*Assigned task:* Output the records in full, exactly as given.

Collection entries:

■ ■ ■ ■

Cardiolipin Biosynthesis CL(22:5(4Z,7Z,10Z,13Z,16Z)/16:0/16:1(9Z)/20:2(11Z,14Z)) (SMP0233861)

Organism: Homo sapiens
Category: Metabolite Pathway / Metabolic

Description
Cardiolipin (CL) is an important component of the inner mitochondrial membrane where it constitutes about 20% of the total lipid composition. It is essential for the optimal function of numerous enzymes that are involved in mitochondrial energy metabolism (Wikipedia). Cardiolipin biosynthesis occurs mainly in the mitochondria, but there also exists an alternative synthesis route for CDP-diacylglycerol that takes place in the endoplasmic reticulum. This second route may supplement this pathway. All membrane-localized enzymes are coloured dark green in the image. First, dihydroxyacetone phosphate (or glycerone phosphate) from glycolysis is used by the cytosolic enzyme glycerol-3-phosphate dehydrogenase [NAD(+)] to synthesize sn-glycerol 3-phosphate. Second, the mitochondrial outer membrane enzyme glycerol-3-phosphate acyltransferase esterifies an acyl-group to the sn-1 position of sn-glycerol 3-phosphate to form 1-acyl-sn-glycerol 3-phosphate (lysophosphatidic acid or LPA). Third, the enzyme 1-acyl-sn-glycerol-3-phosphate acyltransferase converts LPA into phosphatidic acid (PA or 1,2-diacyl-sn-glycerol 3-phosphate) by esterifying an acyl-group to the sn-2 position of the glycerol backbone. PA is then transferred to the inner mitochondrial membrane to continue cardiolipin synthesis. Fourth, magnesium-dependent phosphatidate cytidylyltransferase catalyzes the conversion of PA into CDP-diacylglycerol. Fifth, CDP-diacylglycerol--glycerol-3-phosphate 3-phosphatidyltransferase synthesizes phosphatidylglycerophosphate (PGP). Sixth, phosphatidylglycerophosphatase and protein-tyrosine phosphatase dephosphorylates PGP to form phosphatidylglycerol (PG). Last, cardiolipin synthase catalyzes the synthesis of cardiolipin by transferring a phosphatidyl group from a second CDP-diacylglycerol to PG. It requires a divalent metal cation cofactor.

Proteins
Glycerol-3-phosphate dehydrogenase [NAD(+)], cytoplasmic (GPD1, P21695); 1-Acyl-sn-glycerol-3-phosphate acyltransferase epsilon (AGPAT5, Q9NUQ2); Phosphatidate cytidylyltransferase 2 (CDS2, O95674); CDP-diacylglycerol--glycerol-3-phosphate 3-phosphatidyltransferase, mitochondrial (PGS1, Q32NB8); Phosphatidylglycerophosphatase and protein-tyrosine phosphatase 1 (PTPMT1, Q8WUK0); Cardiolipin synthase (CRLS1, Q9UJA2); Glycerol-3-phosphate acyltransferase

Genes in the diagram
GPAM

Metabolites
CDP-DG(22:5(4Z,7Z,10Z,13Z,16Z)/16:0); Coenzyme A; Cytidine monophosphate; Cytidine triphosphate; Dihydroxyacetone phosphate; Glycerol 3-phosphate; Hydrogen Ion; LysoPA(22:5(4Z,7Z,10Z,13Z,16Z)/0:0); NAD; NADH; Osbondoyl-CoA; PA(22:5(4Z,7Z,10Z,13Z,16Z)/16:0); PG(16:0/16:0); PGP(22:5(4Z,7Z,10Z,13Z,16Z)/16:0); Phosphate; Pyrophosphate; Water

Reactions among these elements
1. Cytidine triphosphate + PA(22:5(4Z,7Z,10Z,13Z,16Z)/16:0) => Pyrophosphate + CDP-DG(22:5(4Z,7Z,10Z,13Z,16Z)/16:0); enzyme: Phosphatidate cytidylyltransferase 2 (CDS2)
2. Dihydroxyacetone phosphate + NADH => Glycerol 3-phosphate + NAD; enzyme: Glycerol-3-phosphate dehydrogenase [NAD(+)], cytoplasmic (GPD1)
3. CDP-DG(22:5(4Z,7Z,10Z,13Z,16Z)/16:0) + Glycerol 3-phosphate => PGP(22:5(4Z,7Z,10Z,13Z,16Z)/16:0) + Cytidine monophosphate; enzyme: CDP-diacylglycerol--glycerol-3-phosphate 3-phosphatidyltransferase, mitochondrial (PGS1)
4. Osbondoyl-CoA + Glycerol 3-phosphate => Coenzyme A + LysoPA(22:5(4Z,7Z,10Z,13Z,16Z)/0:0); enzyme: Glycerol-3-phosphate acyltransferase (GPAM)

References
PMID 16678169, PMID 21173190, PMID 22409430, PMID 16460752, PMID 24549054, PMID 7772607, PMID 14702039, PMID 17974005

■ ■ ■ ■

*Finished task:*
Cardiolipin Biosynthesis CL(22:5(4Z,7Z,10Z,13Z,16Z)/16:0/16:1(9Z)/20:2(11Z,14Z)) (SMP0233861)

Organism: Homo sapiens
Category: Metabolite Pathway / Metabolic

Description
Cardiolipin (CL) is an important component of the inner mitochondrial membrane where it constitutes about 20% of the total lipid composition. It is essential for the optimal function of numerous enzymes that are involved in mitochondrial energy metabolism (Wikipedia). Cardiolipin biosynthesis occurs mainly in the mitochondria, but there also exists an alternative synthesis route for CDP-diacylglycerol that takes place in the endoplasmic reticulum. This second route may supplement this pathway. All membrane-localized enzymes are coloured dark green in the image. First, dihydroxyacetone phosphate (or glycerone phosphate) from glycolysis is used by the cytosolic enzyme glycerol-3-phosphate dehydrogenase [NAD(+)] to synthesize sn-glycerol 3-phosphate. Second, the mitochondrial outer membrane enzyme glycerol-3-phosphate acyltransferase esterifies an acyl-group to the sn-1 position of sn-glycerol 3-phosphate to form 1-acyl-sn-glycerol 3-phosphate (lysophosphatidic acid or LPA). Third, the enzyme 1-acyl-sn-glycerol-3-phosphate acyltransferase converts LPA into phosphatidic acid (PA or 1,2-diacyl-sn-glycerol 3-phosphate) by esterifying an acyl-group to the sn-2 position of the glycerol backbone. PA is then transferred to the inner mitochondrial membrane to continue cardiolipin synthesis. Fourth, magnesium-dependent phosphatidate cytidylyltransferase catalyzes the conversion of PA into CDP-diacylglycerol. Fifth, CDP-diacylglycerol--glycerol-3-phosphate 3-phosphatidyltransferase synthesizes phosphatidylglycerophosphate (PGP). Sixth, phosphatidylglycerophosphatase and protein-tyrosine phosphatase dephosphorylates PGP to form phosphatidylglycerol (PG). Last, cardiolipin synthase catalyzes the synthesis of cardiolipin by transferring a phosphatidyl group from a second CDP-diacylglycerol to PG. It requires a divalent metal cation cofactor.

Proteins
Glycerol-3-phosphate dehydrogenase [NAD(+)], cytoplasmic (GPD1, P21695); 1-Acyl-sn-glycerol-3-phosphate acyltransferase epsilon (AGPAT5, Q9NUQ2); Phosphatidate cytidylyltransferase 2 (CDS2, O95674); CDP-diacylglycerol--glycerol-3-phosphate 3-phosphatidyltransferase, mitochondrial (PGS1, Q32NB8); Phosphatidylglycerophosphatase and protein-tyrosine phosphatase 1 (PTPMT1, Q8WUK0); Cardiolipin synthase (CRLS1, Q9UJA2); Glycerol-3-phosphate acyltransferase

Genes in the diagram
GPAM

Metabolites
CDP-DG(22:5(4Z,7Z,10Z,13Z,16Z)/16:0); Coenzyme A; Cytidine monophosphate; Cytidine triphosphate; Dihydroxyacetone phosphate; Glycerol 3-phosphate; Hydrogen Ion; LysoPA(22:5(4Z,7Z,10Z,13Z,16Z)/0:0); NAD; NADH; Osbondoyl-CoA; PA(22:5(4Z,7Z,10Z,13Z,16Z)/16:0); PG(16:0/16:0); PGP(22:5(4Z,7Z,10Z,13Z,16Z)/16:0); Phosphate; Pyrophosphate; Water

Reactions among these elements
1. Cytidine triphosphate + PA(22:5(4Z,7Z,10Z,13Z,16Z)/16:0) => Pyrophosphate + CDP-DG(22:5(4Z,7Z,10Z,13Z,16Z)/16:0); enzyme: Phosphatidate cytidylyltransferase 2 (CDS2)
2. Dihydroxyacetone phosphate + NADH => Glycerol 3-phosphate + NAD; enzyme: Glycerol-3-phosphate dehydrogenase [NAD(+)], cytoplasmic (GPD1)
3. CDP-DG(22:5(4Z,7Z,10Z,13Z,16Z)/16:0) + Glycerol 3-phosphate => PGP(22:5(4Z,7Z,10Z,13Z,16Z)/16:0) + Cytidine monophosphate; enzyme: CDP-diacylglycerol--glycerol-3-phosphate 3-phosphatidyltransferase, mitochondrial (PGS1)
4. Osbondoyl-CoA + Glycerol 3-phosphate => Coenzyme A + LysoPA(22:5(4Z,7Z,10Z,13Z,16Z)/0:0); enzyme: Glycerol-3-phosphate acyltransferase (GPAM)

References
PMID 16678169, PMID 21173190, PMID 22409430, PMID 16460752, PMID 24549054, PMID 7772607, PMID 14702039, PMID 17974005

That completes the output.